Need to find the time taken for the dipole to come back to eqm

To determine the time taken for a dipole to return to equilibrium, we need to consider the dynamics of the dipole in a uniform electric field. This involves understanding the forces acting on the dipole and how they influence its motion. Let's break this down step by step.

Understanding the Dipole in an Electric Field

A dipole consists of two equal and opposite charges separated by a distance. When placed in an electric field, the dipole experiences a torque that tends to align it with the field. The torque (\( \tau \)) can be expressed as:

• Torque Formula: \( \tau = p \times E \)

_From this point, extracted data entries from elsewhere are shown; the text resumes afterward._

Oleic Acid Oxidation (SMP0466364)

Organism: Tatumella ptyseos ATCC 33301
Category: Metabolite Pathway / Metabolic
Propagated by homology from SMP0002039

Description:
The process of oleic acid B-oxidation starts with a 2-trans,5-cis-tetradecadienoyl-CoA that can be either be processed by an enoyl-CoA hydratase by interacting with a water molecules resulting in a 3-hydroxy-5-cis-tetradecenoyl-CoA, which can be oxidized in the fatty acid beta-oxidation. On the other hand 2-trans,5-cis-tetradecadienoyl-CoA can become a 3-trans,5-cis-tetradecadienoyl-CoA through a isomerase. This results interact with a water molecule through a acyl-CoA thioesterase resulting in a hydrogen ion, a coenzyme A and a 3,5-tetradecadienoate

Here, \( p \) is the dipole moment (the product of charge and distance between the charges), and \( E \) is the electric field strength. The torque causes the dipole to rotate until it aligns with the field direction.

Equation of Motion

The angular motion of the dipole can be described using Newton's second law for rotation. The equation governing the angular displacement (\( \theta \)) of the dipole is:

• Angular Motion Equation: \( I \frac{d^2\theta}{dt^2} = -\tau \)

Where \( I \) is the moment of inertia of the dipole. Substituting the torque into this equation gives:

• Substituted Equation: \( I \frac{d^2\theta}{dt^2} = -pE \sin(\theta) \)

Finding the Time to Return to Equilibrium

To find the time taken for the dipole to return to equilibrium, we can simplify the motion by assuming small angles, where \( \sin(\theta) \approx \theta \). This approximation leads us to a simple harmonic motion (SHM) scenario:

• SHM Equation: \( \frac{d^2\theta}{dt^2} + \frac{pE}{I} \theta = 0 \)

This is a standard form of the SHM equation, where the angular frequency (\( \omega \)) is given by:

• Angular Frequency: \( \omega = \sqrt{\frac{pE}{I}} \)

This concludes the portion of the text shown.